Mr. Smith, however, after studying the matter and weighing all the data, thinks that none of the original tablets we are considering can have been written less than fifteen hundred years before Christ. Most of them, indeed, especially the legends of Izdubar and the account of the creation, he believes should be dated back as far as 2,000, or even 2,200, years before Christ.

How many Voltairean sneers, and how many crude utterances of crude criticism by the so-called “advanced thinkers” in Germany and elsewhere, against Moses and his narrative, are deprived of all their force, and have been made utterly ridiculous and nonsensical, by the discovery of this ancient and indisputable corroborative testimony! Verily, the men of Ninive have risen up in judgment against them, and have condemned them.
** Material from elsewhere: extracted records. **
HCRTR2, POLR1C, LOC100507091, CCDC14, PLBD2, IL19, MIR4647, LOC730102, CREB3L2, MIR632, MDP1, MIR4257, CENPE, CCDC80, PEX16, KIRREL2, ATP6V0E1, HSD17B7, BCKDK, CD47, HSPA4L, DCLK1, PCDHGA3, DSN1, LYSMD3,
GPR135, CFAP43, IRF2BPL, PPP2CA, IRX4, GAL3ST4, APLNR, DNAJC22, FARSB, JAG1, KIF16B, FBXL19, KLK1, CEACAM3, GNG4, LSM1, KIF20A, MAP3K13, KATNA1, NRM, LINC00473, GDAP2, MCCC2, PELI2, CLUL1,
NAA25, PPP4R2, LINC02897, PCDHGA1, OLFM3, PP14571, DDAH2, MIR1207, PLEK, MED10, MIR3684, FIMP1, GNRHR2, MIR4692, LYST, PPP1R16B, ATG12, BOLA1, LGR5, AADAT, NDUFAF7, CD276, C1orf94, MTF2, MCCC1,
ICAM1, IFNW1, NACAD, GAS5, BHLHE23, AP4E1, NUDT2, POLR3K, AGPS, BHLHA15, FAM229B, KATNBL1, CCPG1, KANK2, GNA14, CRABP1, AKR7A2P1, KLHDC7B, PPP1R16A, MT1E, MPHOSPH6, LOC146513, H2BC3, BBC3, PHF11,
CEP57L1, CDK18, MIR645, HES6, BAZ2B, LYRM1, HMSD, PPP1R12A, HSPA2, MIR4777, ADORA1, MIR4736, H2AC11, GINS1, CALCB, BUB3, MIEF1, MORN4, DDX1, COX6A1, KIF24, PBX2, ERAL1, CRYBG1, BAIAP3,
DPP10, HGSNAT, NUDT14, PDE11A, DNAH1, ITPR1, LOC389247, KCNMB1, CCDC141, GREB1L, GORASP2, AZGP1P1, HGFAC, ART4, DMKN, EMD, ME1, LRRCC1, RTL8C, C9orf78, MS4A6E, CEP95, EVL, MMEL1, LSM5,
AAGAB, LOC100630923, FEZ2, HSPBP1, EMSY, PDPN, SLF2, KDM1A, ACAT2, OVCA2, MEGF11, MIR4645, CDKL2, NIF3L1, MEIG1, BNIP3L, AARS2, PDE10A, PNMA5, PCM1, MIR570, ENOX2, CSRP1, HEYL, CNOT2,
GATA4, EGR3, APPL2, IDH1, APRT, OTX1, ANKS6, ORC1, MSANTD2, NDUFA6, COCH, KLHL23, PMM1, ADAM11, IRAK3, PDE6B, PIGX, LGALS9, FOXM1, CACNA1S, LRRC15, ATOH7, CTRB2, PAIP2, KLHDC1,
INAFM1, FECH, FAXC, PPP2R3A, MSL2, IL12RB1, NINL, SPINDOC, NIPAL2, HMX3, LCMT1, MRPL48, POLR3F, MAGEF1, DRAM2, INHA, EXTL2, NEK4, FRMD3, INSM2, P3H1, CA8, MAVS, NLRP14, OPA3,
CCNG2, GJB4, CYP1A1, HERC3, CCDC126, ENG, MIR22HG, PCGF3, OS9, SLF1, EIF5A2, PIK3IP1, PIWIL4, ABCA3, CLEC4GP1, PITHD1, ATF7IP2, GMPPB, LRRIQ3, NXT1, MINAR1, PCK1, ACP6, GIMAP2, GSTM4,
EIF3L, HRH3, POF1B, ALKBH1, LOC285768, COL4A1, GABARAPL2, MMP19, TENT5C, CIMAP1C, NAB2, FKBP2, BPIFA2, HOXA1, LIPT2, CKAP2, EIF4ENIF1, KLF14, H4C3, P2RY11, GHRL, NRN1L, FBXL2, MIR4709, MSH3,
PIGS, PPP3CB, GRIK2, LOC401463, ATG16L2, PELO, BACE1, DGKZ, CCDC178, PGM3, MAP4K3, CREB3L4, C1orf198, KLKP1, LOC115110, LOC646903, MIR4325, CEP152, JPH3, PHGDH, NTMT1, AHCTF1, PDCD6, EIF4E3, ARV1,
GCC1, ADAM19, GLB1L3, ABR, COX11, C8G, GPRASP2, MIR3128, LAMTOR5, CD28, IQCN, EFCC1, FARS2, PUM3, CTSV, PRKAG2, DAG1, MIR4648, HAS2, BRPF3, ARID2, MARCHF3, BBLN, FIGLA, FASTKD2,
LMNTD1, CTCFL, NUP153, NOP2, RETREG3, CDH17, PLXNA2, LOC100268168, GTF2I, DNMT3A, ITPA, PIK3R5, IRAK4, FANCA, CCZ1, LOC100130357, EPC2, IDH3B, LOC100507194, ERAP2, MIR183, CHRNA9, PRDX1, MIR24-1, MIR149,
ALDH16A1, KDM4D, FAM120A2P, OXT, COL16A1, NAA60, NXPE3, ATP5PD, SHISAL2A, APOE, POFUT3, CEP57, FUT8, HACD1, COL13A1, CUL9, ARHGAP42, MIR34B, KRTAP5-10, PGRMC2, APTX, ARHGEF26, GRWD1, MAB21L3, PVALEF,
CDC42EP4, ADSS2, ERLIN1, AIFM3, NRCAM, CDIPT, APOBR, FGFBP2, CLDN1, PRELID2, PAK6-AS1, KMT2E, MIR144, EXOSC1, C11orf52, HAR1B, MAN2C1, PDZD9, LOC642236, ATAD3A, KCNJ18, C17orf75, ATP11B, DZIP3, KIF26A,
PIF1, DDX56, DDHD2, HNRNPA1P10, DESI1, KLF4, NEUROD2, L3MBTL1, CDC25C, ANKRD31, MIR1181, C1orf21, KLRC4, PISRT1, ELOVL2, ZFTA, PDAP1, CEACAM1, LAG3, BCL7B, GPRIN1, RIPOR1, GDF11, NEAT1, EIF2S2,
CHRNA4, ELN, NPM1, BEND3, GPC6, POU4F1, ARHGAP19, ORAI1, CNPY1, EID2, LINC01559, FMNL3, GIN1, POLL, ANKMY1, BAAT, MIR3142, CCNH, ATG2B, APOL4, PPM1F, LARGE2, HNRNPH2, IMPDH1, PKD2L2,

It has been a standard line of argument with the apologists and defenders of Christianity, from the second century down, to prove the truth of our divine religion, and of the primitive facts recorded in Scripture, by the general and substantial agreement of all nations on those points. This agreement, it was evident, could only spring from the fact that originally such truths were known by men, and had been retained by them ever since in some form. Such truths are still to be found in the common principles of morality, in the agreement or similarity of national traditions; and philosophic research will show that they generally

constitute the central nuclei around which mythological fables subsequently gathered or grew up. Many modern writers have devoted themselves to this theme. One of the latest is the Abbé Gainet. In his very full and learned work, La Bible sans la Bible, he seems almost to exhaust the subject. Leaving aside, for argument’s sake, the testimony of the Bible itself, and loading his pages with quotations and testimonies, heathen, infidel, or Mahommedan, taken from every quarter, he strives to establish, by this independent and non-Biblical line of proof, the truth, one by one, of the chief Biblical statements. What a splendid chapter would he not have added to those in his work had these discoveries been made when he wrote! To appeal to men two thousand years or more before Christ—witnesses living in the very region of the earth where man was created, and which after the Deluge became, as it were, a second birthplace to him—to receive from such witnesses this clear, unimpeachable testimony as to the creation of man, the fall, the punishment, the Deluge, the Tower of Babel, and the confusion of tongues, would indeed supply him with another irrefragable argument in support of divine revelation, in addition to those he had already collected. With our limited space, however, we can only take a simpler view.

Compare those Chaldean legends, fragmentary as they are, often turgid and verbose, with their poetic forms and Oriental license, and with the variations which are sometimes exhibited in different versions of the same legend—compare them, we say, with the clear, straightforward, and almost tame narrative of Moses. Need one ask which is the

simple narrative of truth, and which seeks to wear the adornment of human fancy?

Other questions on this matter call for an answer: How came it that Moses, born in Egypt, and trained in all the knowledge of the Egyptians, should, when undertaking to write his history in the desert, so utterly cast off all the ideas of Egypt, and write a simple narrative in absolute contradiction to all the science of Egypt in his day? Above all, how comes it that the truth of his narrative should be so unexpectedly and so strongly supported three thousand years later by the resurrection of long-dormant testimony from a land he had never visited and a people with whom he never had any communication?

Obviously, Moses wrote, not as the Egyptians or any other men taught him, but as the God of all truth inspired him to write.